Eric Wallace, MD, The University of Alabama at Birmingham, discusses an analysis of treatment comparisons between pegunigalsidase alfa versus other therapies for left ventricular mass index (LVMi) in Fabry disease.
Fabry disease is a rare lysosomal storage disease characterized by a deficiency of alpha-galactosidase (alpha-GAL). Alpha-GAL is important in the breaking down of globotriaosylceramide (GL3). Without enough alpha-GAL, the lysosomes become filled with GL-3 and can not work well. Symptoms of Fabry disease may include episodes of pain, especially in the hands and feet, angiokeratomas, hypohidrosis, corneal opacity, and hearing loss. Internal organs, such as the kidney, heart or brain, may also be affected, leading to progressive kidney damage, heart attacks, and strokes. Milder forms of Fabry disease may appear later in life and affect only the heart or kidneys. Fabry disease is caused by genetic changes in the GLA gene.

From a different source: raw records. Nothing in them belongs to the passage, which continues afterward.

Pyrimidine deoxyribonucleotide biosynthesis, UDP => dTTP (module M00938, complete in this genome):
1) UDP <=> dUDP. Reaction R02018 (MASS_3356, nrdF, MASS_4019), as in step 7 of module M00053.
2) dUDP <=> dUTP. Reaction R02331 (ndk), as in step 8 of module M00053.
3) dUTP => dUMP. dUTP + H2O <=> dUMP + Diphosphate (R02100, EC 3.6.1.23). Catalysed by dUTP diphosphatase: dut (MASS_2939).
4) dUMP => dTMP. dUMP + 5,10-Methylenetetrahydrofolate <=> Dihydrofolate + dTMP (R02101, EC 2.1.1.45). Catalysed by thymidylate synthase: MASS_3030. Alternatively: 5,10-Methylenetetrahydrofolate + dUMP + NADPH + H+ <=> Tetrahydrofolate + dTMP + NADP+ (R06613, EC 2.1.1.148). Catalysed by thymidylate synthase (FAD): MASS_3025.
5) dTMP => dTDP. ATP + dTMP <=> ADP + dTDP (R02094, EC 2.7.4.9). Catalysed by dTMP kinase: MASS_3598.
6) dTDP <=> dTTP. ATP + dTDP <=> ADP + dTTP (R02093, EC 2.7.4.6). Catalysed by nucleoside-diphosphate kinase: ndk.

Guanine ribonucleotide biosynthesis, IMP => GDP,GTP (module M00050, complete in this genome):
1) IMP => Xanthosine 5'-phosphate. IMP + NAD+ + H2O <=> Xanthosine 5'-phosphate + NADH + H+ (R01130, EC 1.1.1.205). Catalysed by IMP dehydrogenase: MASS_3732, MASS_3733.
2) Xanthosine 5'-phosphate => GMP. ATP + Xanthosine 5'-phosphate + Ammonia <=> AMP + Diphosphate + GMP (R01230, EC 6.3.5.2). Catalysed by GMP synthase (glutamine-hydrolysing): MASS_3730. Alternatively: ATP + Xanthosine 5'-phosphate + L-Glutamine + H2O <=> AMP + Diphosphate + GMP + L-Glutamate (R01231, EC 6.3.5.2). Catalysed by GMP synthase (glutamine-hydrolysing): MASS_3730.
3) GMP <=> GDP. ATP + GMP <=> ADP + GDP (R00332, EC 2.7.4.8). Catalysed by guanylate kinase: MASS_2764.
4) GDP <=> GTP. ATP + GDP <=> ADP + GTP (R00330, EC 2.7.4.6). Catalysed by nucleoside-diphosphate kinase: ndk.

Pyrimidine ribonucleotide biosynthesis, UMP => UDP/UTP,CDP/CTP (module M00052, complete in this genome):
1) UMP <=> UDP. ATP + UMP <=> ADP + UDP (R00158, EC 2.7.4.22). Catalysed by uridylate kinase: MASS_3132.
2) UDP <=> UTP. ATP + UDP <=> ADP + UTP (R00156, EC 2.7.4.6). Catalysed by nucleoside-diphosphate kinase: ndk.
3) UTP => CTP. ATP + UTP + Ammonia <=> ADP + Orthophosphate + CTP (R00571, EC 6.3.4.2). Catalysed by CTP synthase: pyrG (MASS_2288). Alternatively: ATP + UTP + L-Glutamine + H2O <=> ADP + Orthophosphate + CTP + L-Glutamate (R00573, EC 6.3.4.2). Catalysed by CTP synthase: pyrG.
4) CTP <=> CDP. ATP + CDP <=> ADP + CTP (R00570, EC 2.7.4.6). Catalysed by nucleoside-diphosphate kinase: ndk.

Adenine ribonucleotide biosynthesis, IMP => ADP,ATP (module M00049, complete in this genome):
1) IMP => N6-(1,2-Dicarboxyethyl)-AMP. GTP + IMP + L-Aspartate <=> GDP + Orthophosphate + N6-(1,2-Dicarboxyethyl)-AMP (R01135, EC 6.3.4.4). Catalysed by adenylosuccinate synthase: MASS_4286.
2) N6-(1,2-Dicarboxyethyl)-AMP => AMP. N6-(1,2-Dicarboxyethyl)-AMP <=> Fumarate + AMP (R01083, EC 4.3.2.2). Catalysed by adenylosuccinate lyase: MASS_0658.
3) AMP <=> ADP. ATP + AMP <=> 2 ADP (R00127, EC 2.7.4.3). Catalysed by adenylate kinase: MASS_3794.
4) ADP <=> ATP. ATP + NDP <=> ADP + Nucleoside triphosphate (R00331, EC 2.7.4.6). Catalysed by nucleoside-diphosphate kinase: ndk.

Guanine ribonucleotide degradation, GMP => Urate (module M00959, partly present):
1) GMP => Guanosine. Reaction R01227. No gene of this genome is placed on this step.
2) Guanosine <=> Guanine. Guanosine + Orthophosphate <=> Guanine + alpha-D-Ribose 1-phosphate (R02147, EC 2.4.2.1). Catalysed by purine-nucleoside phosphorylase: MASS_3673; purine-nucleoside/S-methyl-5'-thioadenosine phosphorylase / adenosine deaminase: MASS_1999.
3) Guanine => Xanthine. Guanine + H2O <=> Xanthine + Ammonia (R01676, EC 3.5.4.3). Catalysed by guanine deaminase: MASS_2863.
4) Xanthine => Urate. Reaction R02103 or R02107. No gene of this genome is placed on this step.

The objective of this study was to indirectly compare the mean change from baseline in LVMi for pegunialsidase alfa with agalsidase alfa and migalastat in patients with Fabry disease by network meta-analysis (NMA) and simulated treatment comparison (STC). Pegunialsidase alfa is a pegylated recombinant form of human alpha-GAL, indicated as an enzyme replacement therapy for treatment of patients with Fabry disease.
Observations from the analysis included unanchored STC results mostly consistent with that of the NMA. However, no statistical difference was observed between pegunigalsidase alfa versus agalsidase alfa, placebo, or migalastat. The NMA demonstrated a nominal trend favoring pegunialsidase alfa, but with no statistical significance. Previous studies suggest that pegunialsidase alfa is comparable to other Fabry treatment options in terms of change from baseline in LVMi.